La clemenza di Tito - Mozart
Jeudi soir, c'était donc mon anniversaire, une excellente raison d'aller à l'Opéra Garnier écouter du Mozart. Cela dit, je conseille à tout le monde se trouver une bonne raison pour aller au moins une fois dans sa vie à l'Opéra Garnier pour écouter un opéra de Mozart. Plaisir assuré !
Donc, jeudi soir j'ai assisté à la représentation de la Clémence de Titus, le dernier et le plus méconnu des opéras de Mozart, ce qui est bien dommage, vu la qualité musicale de l'œuvre et son intérêt philosophique.
L'histoire se déroule à Rome sous le règne de l'empereur Titus, mais le metteur en scène avait bien évidemment fait le choix de la transposer, comme c'est désormais la coutume, dans un lieu et une époque indéterminés. Du décor, je dirai seulement qu'il évoquait la salle d'attente glaciale d'une quelconque administration. De ce vide, il convient, paraît-il, de ne plus s'offusquer puisque le XXème siècle a élevé la laideur et le kitsch au rang d'oeuvrer d'art, sous la tyrannie de la modernité. Musset disait "qu'importe le flacon, pourvu qu'on ait l'ivresse", ce qui en matière d'opéra peut se traduire par "qu'importe l'emballage, si la musique est de Mozart".
Donc, au cœur de cette histoire, il y a une méchante, brune, mince et de rose vêtue, comme il se doit. Vitellia veut le pouvoir et complote donc pour épouser l'empereur, mais Titus la dédaigne. La belle, pour se venger, manipule son jeune prétendant Sextus pour qu'il assassine le souverain. Pendant ce temps, Titus est sur le point de faire sa demande en mariage à Servilia ce qui n'arrange pas du tout la jeune fille, qui aime Annius, comme elle le fait très vite savoir à l'empereur.

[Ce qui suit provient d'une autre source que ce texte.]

198. efflux of 3-keto-5,6,-dihydroxy-pravastatin into bile (MAR12407)
   ATP [cytosol] + H2O [cytosol] + 3-keto-5,6,-dihydroxy-pravastatin [cytosol] -> ADP [cytosol] + H+ [cytosol] + Pi [cytosol] + 3-keto-5,6,-dihydroxy-pravastatin [extracellular]
   Genes: ABCC2 or ABCB11 or ABCG2
   Evidence: PMID 16714062, 17177112 Closed in the default model.

199. exit of 3-keto-5,6,-dihydroxy-pravastatin into hepatic vein (MAR12408)
   3-keto-5,6,-dihydroxy-pravastatin [cytosol] -> 3-keto-5,6,-dihydroxy-pravastatin [extracellular]
   Evidence: PMID 1680649, 11192473, 9804052, 16714062, 18563955 Closed in the default model.

200. TRIPVSitr (MAR13019)
   triol metabolite of pravastatin [endoplasmic reticulum] -> triol metabolite of pravastatin [cytosol] Closed in the default model.

201. efflux of triol metabolite of pravastatin into bile (MAR12870)
   ATP [cytosol] + H2O [cytosol] + triol metabolite of pravastatin [cytosol] -> ADP [cytosol] + H+ [cytosol] + Pi [cytosol] + triol metabolite of pravastatin [extracellular]
   Genes: ABCC2 or ABCB11 or ABCG2
   Evidence: PMID 16714062, 17177112 Closed in the default model.

202. exit of triol metabolite of pravastatin into hepatic vein (MAR12871)
   triol metabolite of pravastatin [cytosol] -> triol metabolite of pravastatin [extracellular]
   Evidence: PMID 1680649, 11192473, 9804052, 16714062, 18563955 Closed in the default model.

203. conversion of lactone to acid form of atorvastatin in hepatocytes (MAR12511), EC 3.1.1.2
   H2O + atorvastatin-lactone -> H+ + atorvastatin-acid  (cytosol)
   Genes: PON3
   Evidence: PMID 11038166, 14531725, 11950779 Closed in the default model.

204. uptake of atorvastatin by enterocytes by MCT1 (MAR12509)
   H+ [extracellular] + atorvastatin-acid [extracellular] <-> H+ [cytosol] + atorvastatin-acid [cytosol]
   Genes: SLC16A1
   Evidence: PMID 10751037, 14695265, 9639576

205. efflux of atorvastatin acid by P-gp from the enterocytes into lumen (MAR12514), EC 3.6.3.44
   ATP [cytosol] + H2O [cytosol] + atorvastatin-acid [cytosol] -> ADP [cytosol] + H+ [cytosol] + Pi [cytosol] + atorvastatin-acid [extracellular]
   Genes: ABCB1
   Evidence: PMID 10751037, 15616150

206. uptake of atorvastatin by enterocytes (MAR12510)
   HCO3- [cytosol] + atorvastatin-acid [extracellular] -> HCO3- [extracellular] + atorvastatin-acid [cytosol]
   Genes: SLCO2B1 Closed in the default model.

207. lactonization of atorvastatin in hepatocytes (MAR12520)
   ATP + atorvastatin-acid -> AMP + PPi + atorvastatin-lactone  (cytosol)
   Evidence: PMID 11038166, 14531725, 11950779 Closed in the default model.

208. efflux of atorvastatin lactone by P-gp from the enterocytes into lumen (MAR12523), EC 3.6.3.44
   ATP [cytosol] + H2O [cytosol] + atorvastatin-lactone [cytosol] -> ADP [cytosol] + H+ [cytosol] + Pi [cytosol] + atorvastatin-lactone [extracellular]
   Genes: ABCB1
   Evidence: PMID 15616150

209. passive diffusion of atorvastatin lactone into hepatocytes (MAR12522)
   atorvastatin-lactone [extracellular] -> atorvastatin-lactone [cytosol]
   Evidence: PMID 21710988, 14531725 Closed in the default model.

210. ATVLACitr (MAR13010)
   atorvastatin-lactone [cytosol] <-> atorvastatin-lactone [endoplasmic reticulum]

211. oxidation of atorvastatin lactone to 2-hydroxy-atorvastatin-lactone in hepatocytes (MAR12349), EC 1.14.13.-, 1.14.14.1
   H+ + NADPH + O2 + atorvastatin-lactone -> H2O + NADP+ + 2-hydroxy-atorvastatin-lactone / ortho-hydroxy-atorvastatin lactone  (endoplasmic reticulum)
   Genes: CYP3A5 or CYP3A4
   Evidence: PMID 14531725, 9804052, 12036392, 15998357, 16388406, 18720283

212. glucuronidation of 2-hydroxy-atorvastatin-lactone in hepatocytes (MAR12347), EC 2.4.1.17
   UDP-glucuronate + 2-hydroxy-atorvastatin-lactone / ortho-hydroxy-atorvastatin lactone -> H+ + UDP + 2-hydroxy-atorvastatin-lactone-glucuronide  (endoplasmic reticulum)
   Genes: UGT1A3 or UGT1A4
   Evidence: PMID 17470524, 16258024

213. 2HATVLACGLUCitr (MAR12885)
   2-hydroxy-atorvastatin-lactone-glucuronide [endoplasmic reticulum] <-> 2-hydroxy-atorvastatin-lactone-glucuronide [cytosol]

214. efflux of 2-hydroxy-atorvastatin-lactone-glucuronide into bile (MAR12348)
   ATP [cytosol] + H2O [cytosol] + 2-hydroxy-atorvastatin-lactone-glucuronide [cytosol] -> ADP [cytosol] + H+ [cytosol] + Pi [cytosol] + 2-hydroxy-atorvastatin-lactone-glucuronide [extracellular]
   Genes: ABCC2 or ABCB1
   Evidence: PMID 17470524, 16258024

215. oxidation of atorvastatin lactone to 4-hydroxy-atorvastatin-lactone in hepatocytes (MAR12397), EC 1.14.13.-, 1.14.14.1
   H+ + NADPH + O2 + atorvastatin-lactone -> H2O + NADP+ + 4-hydroxy-atorvastatin-lactone / para-hydroxy-atorvastatin lactone  (endoplasmic reticulum)
   Genes: CYP3A5 or CYP3A4
   Evidence: PMID 14531725, 9804052, 12036392, 15998357, 16388406, 18720283 Closed in the default model.

216. 4HATVLACitr (MAR12905)
   4-hydroxy-atorvastatin-lactone / para-hydroxy-atorvastatin lactone [endoplasmic reticulum] -> 4-hydroxy-atorvastatin-lactone / para-hydroxy-atorvastatin lactone [cytosol] Closed in the default model.

217. conversion of 4-hydroxy-atorvastatin-lactone to its acid form in hepatocytes (MAR12393), EC 3.1.1.2
   H2O + 4-hydroxy-atorvastatin-lactone / para-hydroxy-atorvastatin lactone -> H+ + 4-hydroxy-atorvastatin-acid / para-hydroxy-atorvastatin acid  (cytosol)
   Genes: PON3
   Evidence: PMID 11038166, 14531725, 11950779 Closed in the default model.

218. efflux of 4-hydroxy-atorvastatin-acid into bile (MAR12394)
   ATP [cytosol] + H2O [cytosol] + 4-hydroxy-atorvastatin-acid / para-hydroxy-atorvastatin acid [cytosol] -> ADP [cytosol] + H+ [cytosol] + Pi [cytosol] + 4-hydroxy-atorvastatin-acid / para-hydroxy-atorvastatin acid [extracellular]
   Genes: ABCC2 or ABCB1
   Evidence: PMID 17470524, 16258024

219. efflux of 4-hydroxy-atorvastatin-acid into portal blood (MAR12395)
   4-hydroxy-atorvastatin-acid / para-hydroxy-atorvastatin acid [cytosol] -> 4-hydroxy-atorvastatin-acid / para-hydroxy-atorvastatin acid [extracellular]
   Evidence: PMID 14531725, 9804052, 12036392, 18720283 Closed in the default model.

220. conversion of 4-hydroxy-atorvastatin-lactone to its acid form in hepatocytes (MAR12398)
   ATP + 4-hydroxy-atorvastatin-acid / para-hydroxy-atorvastatin acid -> AMP + PPi + 4-hydroxy-atorvastatin-lactone / para-hydroxy-atorvastatin lactone  (cytosol)
   Evidence: PMID 11038166, 14531725, 11950779 Closed in the default model.

221. efflux of 4-hydroxy-atorvastatin-lactone into bile (MAR12399)
   ATP [cytosol] + H2O [cytosol] + 4-hydroxy-atorvastatin-lactone / para-hydroxy-atorvastatin lactone [cytosol] -> ADP [cytosol] + H+ [cytosol] + Pi [cytosol] + 4-hydroxy-atorvastatin-lactone / para-hydroxy-atorvastatin lactone [extracellular]
   Genes: ABCC2 or ABCB1
   Evidence: PMID 17470524, 16258024

222. efflux of 4-hydroxy-atorvastatin-lactone into portal blood (MAR12400)
   4-hydroxy-atorvastatin-lactone / para-hydroxy-atorvastatin lactone [cytosol] -> 4-hydroxy-atorvastatin-lactone / para-hydroxy-atorvastatin lactone [extracellular]
   Evidence: PMID 14531725, 9804052, 12036392, 18720283 Closed in the default model.

223. glucuronidation of atorvastatin lactone to atorvastain lactone ether glucuronide (G3) in hepatocytes (MAR12517), EC 2.4.1.17
   UDP-glucuronate + atorvastatin-lactone -> H+ + UDP + atorvastatin-lactone-ether-glucuronide / G3  (endoplasmic reticulum)
   Genes: UGT2B7 or UGT1A1 or UGT1A8 or UGT1A3 or UGT1A4
   Evidence: PMID 17470524 Closed in the default model.

224. spontaneous conversion of atorvastain lactone ether glucuronide (G3) to atorvastatin-lactone in hepatocytes (MAR12521)
   H2O + atorvastatin-lactone-ether-glucuronide / G3 -> glucuronate + atorvastatin-lactone  (endoplasmic reticulum)
   Evidence: PMID 17470524 Closed in the default model.

225. ATVACIDitr (MAR13009)
   atorvastatin-acid [cytosol] -> atorvastatin-acid [endoplasmic reticulum] Closed in the default model.

226. oxidation of atorvastatin acid to 2-hydroxy-atorvastatin-acid in hepatocytes (MAR12342), EC 1.14.13.-, 1.14.14.1
   H+ + NADPH + O2 + atorvastatin-acid -> H2O + NADP+ + 2-hydroxy-atorvastatin-acid / ortho-hydroxy-atorvastatin acid  (endoplasmic reticulum)
   Genes: CYP3A5 or CYP2C8 or CYP3A4
   Evidence: PMID 14531725, 9804052, 12036392, 15998357, 16388406, 18720283 Closed in the default model.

Apprenant que sa rivale ne l'est plus, et reprenant espoir, Vitellia essaie d'arrêter les plans de Sextus, mais il est trop tard…
Il s'agit donc de traîtrise et de pardon dans cette œuvre, bâtie sur l'opposition de deux couples : d'un côté, Servilia l'amoureuse qui refuse le trône par amour, de l'autre, Vitellia prête a tout pour le pouvoir ; d'un côté, Sextus traître par amour, de l'autre, Annius loyal jusqu'à l'absurde. Et au centre : Titus, figure paternelle et représentation de "l'honnête homme" dans sa version mozartienne : juste, bienveillant, généreux et clément.
La musique de Mozart est toujours aussi merveilleuse : une cascade de notes qui ruissellent ou qui s'envolent, portées par des voix à vous donner des frissons, avec une mention spéciale à Elina Garanca qui interprète Sextus (dans cet opéra, les rôles des jeunes hommes sont interprétés par des femmes) et Anna Caterina Antonacci qui joue le rôle de Vitellia ; les interprètes étant portés par une direction d'orchestre toute mozartienne : aussi nerveuse que légère, et une mise en scène idéale : discrète et efficace (c'est à dire invisible).
Une excellente soirée, donc. A un détail près. J'aimerais qu'on m'explique pourquoi la méchante est belle, sensuelle, et porte une ravissante robe au décolleté plongeant, alors que la gentille amoureuse est habillée comme une petite fille avec un col Claudine, des talons plats et des tresses dans les cheveux. C'est pas un peu bientôt fini, ces clichés du XIXe siècle ?
Opéra seria en deux actes de Wolfgang Amadeus Mozart,
Livret de Pietro Metastasio,
Direction musicale de Gustav Kuhn,
Mise en scène de Ursel et Karl-Ernst Herrmann,
Décor et costumes de Karl-Ernst Herrmann.